Former Northern Ireland first minister Peter Robinson has said people should be prepared for a united Ireland.
The ex-Democratic Unionist leader also said they should accept the results of a border poll that backed reunification.
In a speech in Co Donegal, Mr Robinson said he believed Northern Ireland should prepare for the possibility that it might eventually join with Ireland as one country.
“I don’t expect my own house to burn down but I still insure it because it could happen,” Mr Robinson said, according to the Belfast Telegraph.
However, his comments have provoked an angry response from former Ulster Unionist leader Lord Empey who said they would be would be “music to the ears of Irish republicans” and the Irish government.
In the event of a referendum in favour of a united Ireland, Mr Robinson said: “As soon as that decision is taken every democrat will have to accept that decision.”
But Lord Empey accused Mr Robinson of becoming a “Sinn Fein echo chamber”.

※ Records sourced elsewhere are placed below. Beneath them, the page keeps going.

[Pentose phosphate pathway (Pentose phosphate cycle) (module M00004, complete in this genome)]
1. beta-D-Glucose 6-phosphate => D-Glucono-1,5-lactone 6-phosphate. beta-D-Glucose 6-phosphate + NADP+ <=> D-Glucono-1,5-lactone 6-phosphate + NADPH + H+ (R02736, EC 1.1.1.363, 1.1.1.49). Catalysed by glucose-6-phosphate 1-dehydrogenase: Sden_2079. Alternatively: beta-D-Glucose 6-phosphate + NAD+ <=> D-Glucono-1,5-lactone 6-phosphate + NADH + H+ (R10907, EC 1.1.1.363). Catalysed by glucose-6-phosphate 1-dehydrogenase: Sden_2079.
2. D-Glucono-1,5-lactone 6-phosphate => 6-Phospho-D-gluconate. D-Glucono-1,5-lactone 6-phosphate + H2O <=> 6-Phospho-D-gluconate (R02035, EC 3.1.1.31). Catalysed by 6-phosphogluconolactonase: Sden_2078.
3. 6-Phospho-D-gluconate => D-Ribulose 5-phosphate. 6-Phospho-D-gluconate + NADP+ <=> D-Ribulose 5-phosphate + CO2 + NADPH + H+ (R01528, EC 1.1.1.44). Catalysed by 6-phosphogluconate dehydrogenase: Sden_1935. Alternatively: 6-Phospho-D-gluconate + NAD+ <=> D-Ribulose 5-phosphate + CO2 + NADH + H+ (R10221, EC 1.1.1.343). Catalysed by 6-phosphogluconate dehydrogenase: Sden_1935.
4. D-Ribulose 5-phosphate <=> D-Xylulose 5-phosphate (R01529, EC 5.1.3.1). Catalysed by ribulose-phosphate 3-epimerase: Sden_0267.
5. From the product of step 3: D-Ribulose 5-phosphate <=> D-Ribose 5-phosphate. D-Ribose 5-phosphate <=> D-Ribulose 5-phosphate (R01056, EC 5.3.1.6). Catalysed by ribose 5-phosphate isomerase A: Sden_1092.
6. D-Ribose 5-phosphate + D-Xylulose 5-phosphate <=> Sedoheptulose 7-phosphate + D-Glyceraldehyde 3-phosphate. Sedoheptulose 7-phosphate + D-Glyceraldehyde 3-phosphate <=> D-Ribose 5-phosphate + D-Xylulose 5-phosphate (R01641, EC 2.2.1.1). Catalysed by transketolase: Sden_1083.
7. Sedoheptulose 7-phosphate + D-Glyceraldehyde 3-phosphate <=> D-Erythrose 4-phosphate + D-Fructose 6-phosphate (R08575, EC 2.2.1.2). Catalysed by transaldolase: Sden_2734.
8. D-Erythrose 4-phosphate + D-Xylulose 5-phosphate <=> D-Fructose 6-phosphate + D-Glyceraldehyde 3-phosphate. D-Fructose 6-phosphate + D-Glyceraldehyde 3-phosphate <=> D-Erythrose 4-phosphate + D-Xylulose 5-phosphate (R01067, EC 2.2.1.1). Catalysed by transketolase: Sden_1083.
9. D-Fructose 6-phosphate <=> alpha-D-Glucose 6-phosphate. alpha-D-Glucose 6-phosphate <=> D-Fructose 6-phosphate (R13199, EC 5.3.1.9). Catalysed by glucose-6-phosphate isomerase: Sden_2735.
10. alpha-D-Glucose 6-phosphate <=> beta-D-Glucose 6-phosphate (R02739, EC 5.3.1.9). Catalysed by glucose-6-phosphate isomerase: Sden_2735.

He told the Belfast Telegraph: “It is truly hard to fathom that a former senior unionist could be coming out with these sorts of comments when our national Government is in the middle of intense negotiations about the UK’s departure from the EU, where the EU and the Republic’s government are using Northern Ireland as a political football to try and leverage more concessions from the United Kingdom.
“Peter Robinson is playing into the hands of our country’s opponents.
“His house insurance analogy is facile.”
Mr Robinson was also critical of the continuing impasse following the collapse of the powersharing administration at Stormont.
In a stark message to the current generation of politicians, Mr Robinson stressed the need to put their differences aside, claiming it was “intolerable” some of them appeared to have “turned their backs” on the electorate.
“Central to protecting the helpful and cordial set of relationships, that have been built up over many years, is the rebirth and smooth operation of the Northern Ireland Assembly, its Executive, along with the North-South and East-West institutions,” he said.
“Without each and all of those parts being in place, and working, relationships will suffer – perhaps drastically.
“The absence of the complete network of connections leaves us all vulnerable to a downward spiral which may lead to toxicity.”